GIVEN ENTRIES>

# # # # #

# CTCF (CCCTC-binding factor)

Organism: Homo sapiens
Source: PhosphoSitePlus regulatory sites

Modified sites with a known effect (3):
- K20 acetylation: SETFIKGkERKTYQR | process: cell differentiation, induced; transcription, induced | note: differentiation of embryoid bodies, regulates genes associated with early cardiac mesoderm differentiation, facilitates enhancer-promoter interactions | PMID 36117192
- K74 sumoylation: DPTLLQMkTEVMEGT | process: transcription, induced | PMID 22354964
- K689 sumoylation: ENIIVEVkKEPDAEP | process: transcription, induced | PMID 22354964

Protein type: C2H2-type zinc finger protein; Transcription factor; Tumor suppressor
UniProt: P49711
A biochemical reaction

Equation
N-(1-Deoxy-D-fructos-1-yl)amine + Oxygen + H2O <=> (1-Deoxy-D-fructos-1-yl)amine + Aldehyde + Hydrogen peroxide

Compounds
- H2O (C00001, H2O)
- Oxygen (C00007, O2)
- Hydrogen peroxide (C00027, H2O2)
- Aldehyde (C00071, CHOR)
- N-(1-Deoxy-D-fructos-1-yl)amine (C22523)
- (1-Deoxy-D-fructos-1-yl)amine (C22526)

Name of this reaction: N-(1-deoxy-D-fructos-1-yl)amine:oxygen oxidoreductase (fructosamine-forming)
KEGG reaction R13027

Enzymes
- fructosyl amine oxidase (fructosamine-forming) (EC 1.5.3.26)

Cross-references
- RHEA: 77882
   enzyme: aconitase [Arabidopsis thaliana], encoded by ACO1 (AT4G35830); evidence: PMID 17013749. Note: ACO1 is an aconitase that can catalyze the conversion of citrate to D-threo-isocitrate through a cis-aconitate intermediate, based on the phenotype of reduced aconitase activity in an aco1 mutant. ACO1 may participate in the TCA cycle and other primary metabolic pathways and it is believed to accumulate in the mitochondria and the cytosol. Interestingly, ACO1 can specifically bind to the 5' UTR of CSD2, which encodes a superoxide dismutase, in vitro and can affect the levels of CSD2 transcript accumulation in vivo. Either through this mechanism or other undiscovered mechanisms, ACO1 appears to play a role in the response to oxidative stress in Arabidopsis thaliana.
19. NAD+ + D-threo-isocitrate => 2-oxoglutarate + NADH + CO2 (EC 1.1.1.286, 1.1.1.41; ISOCITRATE-DEHYDROGENASE-NAD+-RXN)
   enzyme: NAD+-dependent isocitrate dehydrogenase regulatory subunit [Arabidopsis thaliana], encoded by IDH-I (AT4G35260); located in mitochondrion; evidence: PMID 17468208. Note: The IDH-I gene is predicted to encode a regulatory subunit of the mitochondrially-localized NAD+-dependent isocitrate lyase [PMID 17468208, 14671022]. idhi mutants have reduced levels of NAD+-dependent isocitrate lyase activity.
   enzyme: NAD+-dependent isocitrate dehydrogenase catalytic subunit [Arabidopsis thaliana], encoded by IDH-V (AT5G03290); located in mitochondrion; evidence: PMID 17468208, 16527867. Note: The IDH-V gene is predicted to encode a catalytic subunit of the mitochondrially-localized NAD+-dependent isocitrate dehydrogenase [PMID 17468208, 14671022]. idhv mutants have reduced levels of NAD+-dependent isocitrate dehydrogenase activity. In addition, IDH-V can functionally complement a yeast idh1 idh 2 NAD+-dependent isocitrate dehydrogenase mutant when co-expressed with an IDH regulatory subunit (IDH-I, IDH-II, or IDH-III).
   enzyme: NAD+-dependent isocitrate dehydrogenase regulatory subunit [Arabidopsis thaliana], encoded by IDH-II (AT2G17130); located in mitochondrion; evidence: PMID 16527867. Note: The IDH-II gene is predicted to encode a regulatory subunit of the mitochondrially-localized NAD+-dependent isocitrate dehydrogenase [PMID 17468208, 14671022]. idhii mutants have reduced levels of NAD+-dependent isocitrate dehydrogenase activity [PMID 17468208]. In addition, IDH-II can functionally complement a yeast idh1 idh 2 NAD+-dependent isocitrate dehydrogenase mutant when co-expressed with an IDH catalytic subunit (IDH-V or IDH-VI).
   enzyme: NAD+-dependent isocitrate dehydrogenase regulatory subunit [Arabidopsis thaliana], encoded by IDH-III (AT4G35650); located in mitochondrion; evidence: PMID 16527867. Note: The IDH-III gene encodes a regulatory subunit of the mitochondrially-localized NAD+-dependent isocitrate lyase based on its ability to functionally complement a mutation in the IDH1 gene from S.cerevisiae [PMID 16527867, 14671022]. Although IDH-III, IDH-I, and IDH-II are all believed to act as regulatory subunits of the NAD+-dependent isocitrate lyase, IDH-III appears to have the most restricted expression pattern and is found primarily in the pollen.
   enzyme: NAD+-dependent isocitrate dehydrogenase [Arabidopsis thaliana], encoded by IDH-V (AT5G03290) + IDH-II (AT2G17130); located in mitochondrion; evidence: PMID 16527867. Note: The mitochondrially-localized NAD+-dependent isocitrate dehydrogenase is a heteromeric complex in all species studied to date including yeast (S.cerevisiae), cows, pigs, tobacco Nicotiana tabacum, and Arabidopsis, though the subunit composition and stoichiometry of the complexes seem to differ between species [PMID 2198251, 16527867, 7287723, 4319243, 9881153]. The Arabidopsis complex appears to be similar to the yeast complex composed of IDH1 and IDH2 where one catalytic and one regulatory are required for activity [PMID 2198251, 16527867, 9881153]. Arabidopsis has three regulatory subunits (IDH-I, IDH-II, and IDH-III) plus two catalytic subunits (IDH-V and IDH-VI). Any of the six potential dimeric combinations of a regulatory and catalytic subunit can functionally complement the yeast idh1 idh2 double mutant, whereas none of the subunits alone have been shown to complement the double mutant. The representative IDH-II / IDH-V complex shown here contains two of the best-characterized subunits. The exact stoichiometry of the subunits in the complex is unknown and it remains possible that multimeric complexes containing one or more different catalytic and regulatory subunits together may also form in planta as suggested for tobacco [PMID 16527867, 9881153]. This enzyme complex is believed to function in the TCA cycle and may participate in nitrogen assimilation pathways as well [PMID 16527867, 17468208].
   enzyme: NAD+-dependent isocitrate dehydrogenase catalytic subunit [Arabidopsis thaliana], encoded by IDH-VI (AT3G09810); located in mitochondrion; evidence: PMID 16527867. Note: The IDH-VI gene is predicted to encode a catalytic subunit of the mitochondrially-localized NAD+-dependent isocitrate lyase [PMID 17468208, 14671022, 16527867]. Its ability to functionally complement an idh1 idh2 double mutant from S.cerevisiae when co-expressed with any of the regulatory subunits (IDH-I, IDH-II, or IDH-III) supports this enzymatic function for IDH-VI.
20. 2-oxoglutarate + coenzyme A + NAD+ => succinyl-CoA + CO2 + NADH (EC 1.2.1.105; 2OXOGLUTARATEDEH-RXN)
   no enzyme is linked to this step in the database
21. succinyl-CoA + ADP + phosphate <=> succinate + coenzyme A + ATP (EC 6.2.1.5; SUCCCOASYN-RXN)
   enzyme: succinyl-CoA synthetase [Glycine max], gene not recorded; evidence: PMID 564714. Note: An enzyme with succinyl-CoA synthetase activity was isolated from soybean (Glycine max) calli. The kinetic characteristics of the enzyme were assessed both on the free enzyme and a Sepharose-bound enzyme preparation. It was demonstrated that the bound enzyme could be stored at 4°C for three months, with only 25% decrease in activity. It was determined that binding of the enzyme to a solid support leads to a significant change in its behaviour.
22. an electron-transfer quinone + succinate [in] <=> an electron-transfer quinol + fumarate [in] (EC 1.3.5.1; RXN-14971)
6-Ketoprostaglandin F1 alpha
Cavia porcellus, Comparative Toxicogenomics Database, MeSH D015121

Interactions in context:
- EDN1 protein results in increased secretion of 6-Ketoprostaglandin F1 alpha (PMID 12056553)
- Indomethacin inhibits the reaction [EDN1 protein results in increased secretion of 6-Ketoprostaglandin F1 alpha] (PMID 12056553)
# Co-activation;DNA Binding;DNA-Binding: sequence-specific;TF Binding: TF co-factor binding;TF Gene Candidate
Organism: Homo sapiens
Source: Lambert2018, tfcat annot

Members (2):
1. ATF6, VDR
Organism: Homo sapiens
Cofactors: 3 Magnesium
EC: 2.5.1.-; 2.5.1.1; 2.5.1.29; 2.5.1.10
Copies in the complex: 6

## Function
Catalyzes the trans-addition of the three molecules of IPP onto DMAPP to form geranylgeranyl pyrophosphate, an important precursor of carotenoids and geranylated proteins.

## Reactions catalysed
Geranyl-PP + Isopentenyl pyrophosphate => Farnesyl pyrophosphate + Pyrophosphate
Dimethylallylpyrophosphate + Isopentenyl pyrophosphate => Geranyl-PP + Pyrophosphate

Enzyme or complex: Geranylgeranyl pyrophosphate synthase (GGPS1, UniProt O95749)
Peroxisomal PEX13-PEX14 docking complex
Organism: Drosophila melanogaster
Complex Portal accession: CPX-10001
Also called: Peroxisomal docking and translocation complex

Facilitates the peroxoisomal-membrane docking of cargo-loaded, peroxisomal targeting signal type 1 (PTS1) and PTS2 proteins. Proteins designated for peroxisomes are synthezised on cytosolic ribosomes and are recognised by the receptor PEX5 (O46085) via their PTS1 or PEX7 (Q9VSN7) via their PTS2 The receptor-cargo-complex bind to the docking-complex at the peroxisomal membrane. It is assumed that the binding between the docking complex and cargo-loaded receptors leads to the formation of a transient pore.

Properties: Upon cargo binding, PEX5 exposes an intrinsically disordered region (IDR), which interacts with PEX13 and PEX14.. PEX13 contains a series of conserved Tyr-Gly (YG) repeats within its own IDR. The YG domains of multiple PEX13 molecules of opposite transmembrane orientations may form a meshwork in the peroxisomal membrane resulting in an aqueous conduit through which PEX5 could deliver folded proteins into peroxisomes. Alternatively, PEX5-cargo protein complexes could phase separate with PEX13 or PEX14 through interactions between their IDRs to form condensates that create conduits for cargo release into the peroxisome matrix.

Gene Ontology: protein import into peroxisome matrix, docking (GO:0016560); peroxisomal membrane (GO:0005778); peroxisomal importomer complex (GO:1990429)

Components:
1. Pex13 (UniProt Q7JRD4)
2. Pex14 (UniProt Q9VPB8)

Evidence: biological system reconstruction evidence based on inference from background scientific knowledge used in manual assertion (ECO:0005547)
References: PMID 22758915
IDH3B: pathway-derived functional interactions
Reactome functional interaction network. Organism: Homo sapiens.

- IDH3B is functionally linked, without direction, to [same complex] IDH3A, IDH3G.
Proposed pathway for the post-polyketide steps in oleandomycin biosynthesis
Functional Analysis of OleY l-Oleandrosyl 3-O-Methyltransferase  of the Oleandomycin Biosynthetic Pathway in  Streptomyces antibioticus. Leticia Rodríguez, et al. J Bacteriol. 2001 Sep;183(18):5358-5363. PMC95419, F5
Cheng, J.H.; Huang, C.C.; Huang, Y.H.; Huang, C.Y. Structural basis for pH-dependent oligomerization of dihydropyrimidinase from Pseudomonas aeruginosa PAO1 (2018), Bioinorg. Chem. Appl., 2018, 9564391 .
Organisms: Pseudomonas aeruginosa, Pseudomonas aeruginosa 1C, Pseudomonas aeruginosa ATCC 15692, Pseudomonas aeruginosa CIP 104116, Pseudomonas aeruginosa DSM 22644, Pseudomonas aeruginosa JCM 14847, Pseudomonas aeruginosa LMG 12228, Pseudomonas aeruginosa PRS 101
Protein: dht (Q9I676) [Pseudomonas aeruginosa, Pseudomonas aeruginosa 1C, Pseudomonas aeruginosa ATCC 15692, Pseudomonas aeruginosa CIP 104116, Pseudomonas aeruginosa DSM 22644, Pseudomonas aeruginosa JCM 14847, Pseudomonas aeruginosa LMG 12228, Pseudomonas aeruginosa PRS 101]
Natural substrates and products: 5,6-dihydrouracil + H2O <=> 3-ureidopropanoate [Pseudomonas aeruginosa, Pseudomonas aeruginosa ATCC 15692, Pseudomonas aeruginosa 1C, Pseudomonas aeruginosa PRS 101, Pseudomonas aeruginosa DSM 22644, Pseudomonas aeruginosa CIP 104116, Pseudomonas aeruginosa LMG 12228, Pseudomonas aeruginosa JCM 14847]
Metals and ions: Zn2+ (a dimetalloenzyme) [Pseudomonas aeruginosa]
Function: evolution (enzyme dihydropyrimidinase is a member of the cyclic amidohydrolase family, which also includes allantoinase, dihydroorotase, hydantoinase, and imidase) [Pseudomonas aeruginosa]; metabolism (dihydropyrimidinase is a key enzyme for pyrimidine catabolism, it catalyzes the reversible cyclization of dihydrouracil to N-carbamoyl-beta-alanine in the second step of the pyrimidine degradation pathway) [Pseudomonas aeruginosa]; the enzyme contains a carboxylated lysine within the active site [Pseudomonas aeruginosa]; physiological function (dihydropyrimidinase can detoxify xenobiotics with an imide functional group, ranging from linear imides to heterocyclic imides. Homologous enzymes from microorganisms are known as hydantoinase, used as biocatalyst for hydrolysis of 5-monosubstituted hydantoins in the synthesis of D- and L-amino acids) [Pseudomonas aeruginosa]
Subunits: dimer or tetramer (pH-dependent oligomerization of dihydropyrimidinase. Unlike all known dihydropyrimidinases, which are tetrameric, pseudomonal dihydropyrimidinase forms a dimer at neutral pH 7.5. Gel filtration chromatographic analysis of purified dihydropyrimidinase reveals a mixture of dimers and tetramers at pH 5.9, with mainly tetramers) [Pseudomonas aeruginosa]; Pseudomonas aeruginosa dihydropyrimidinase unit consists of 17 alpha-helices, 19 beta-sheets, and two zinc ions. The enzyme monomer consists of two domains, namely, a large domain with a classic (beta/alpha)8-barrel structure core embedding the catalytic dimetal center and a small beta-sandwich domain [Pseudomonas aeruginosa]
Crystal structure: purified enzyme, hanging drop vapor diffusion method, mixing of 20 mg/ml protein in 20 mM MES, and 100 mM NaCl, pH 5.9, with reservoir solution containing 10% PEG 8000, 100 mM HEPES, 200 mM calcium acetate, pH 5.9, at room temperature, X-ray diffraction structure determination and analysis at 2.17 A resolution. An asymmetric unit of the crystal contains four crystallographically independent dihydropyrimidinase monomers. The crystals of the dimeric Pseudomonas aeruginosa dihydropyrimidinase belong to space group P3121 grown at the condition of 28% PEG 6000, 100 mM HEPES, 200 mM lithium acetate, pH 7.5 [Pseudomonas aeruginosa]
Cloning: recombinant expression of His-tagged enzyme [Pseudomonas aeruginosa]
Purification: recombinant His-tagged enzyme by nickel affinity chromatography and dialysis to over 97% purity [Pseudomonas aeruginosa]
Names used: dht [Pseudomonas aeruginosa]

Jin, Y.; Li, Y.; Sun, W.; Fan, S.; Feng, X.; Wang, K.; He, W.; Yang, Z. The whole-cell immobilization of D-hydantoinase-engineered Escherichia coli for D-CpHPG biosynthesis (2016), Electron. J. Biotechnol., 21, 43-48 .
Organisms: Streptomyces sp.
Protein: from a library screened out of a marine sediment sample gathered at a depth of ca. 40 m from Heishijiao Bay, Dalian, China in 2008
Natural substrates and products: DL-4-hydroxyphenylhydantoin + H2O -> D-carbamoyl-4-hydroxyphenylglycine
Variants: whole-cell immobilization on calcium alginate of D-hydantoinase-engineered Escherichia coli strain BL21(DE3) for D-carbamoyl-4-hydroxyphenylglycine (D-CpHPG) biosynthesis. Whole-cell immobilization method involves addition of 3.0% w/v alginate, 1.5% w/v diatomite, 0.05% w/v CaCl2, and 1.0 mM MnCl2. The optimized diameter of immobilized beads for the whole-cell biosynthesis is 2.60 mm. The maximized production rates of D-CpHPG are up to 76%, and the immobilized beads can be reused for 12 batches. Method optimization and evaluation, overview
pH optimum: 8 (recombinant enzyme)
Temperature optimum: 40 °C (recombinant enzyme)
Cloning: functional recombinant expression in Escherichia coli strain BL21(DE3)
Names used: D-CpHPG; D-hydantoinase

# # # # #

BRIEF>
Using the data above, print exactly the lines from the line that contains "Dimethylallylpyrophosphate + Isopentenyl" through the line that contains "Also called: Peroxisomal", with both included.

EXERCISE ANSWER>
Dimethylallylpyrophosphate + Isopentenyl pyrophosphate => Geranyl-PP + Pyrophosphate

Enzyme or complex: Geranylgeranyl pyrophosphate synthase (GGPS1, UniProt O95749)
Peroxisomal PEX13-PEX14 docking complex
Organism: Drosophila melanogaster
Complex Portal accession: CPX-10001
Also called: Peroxisomal docking and translocation complex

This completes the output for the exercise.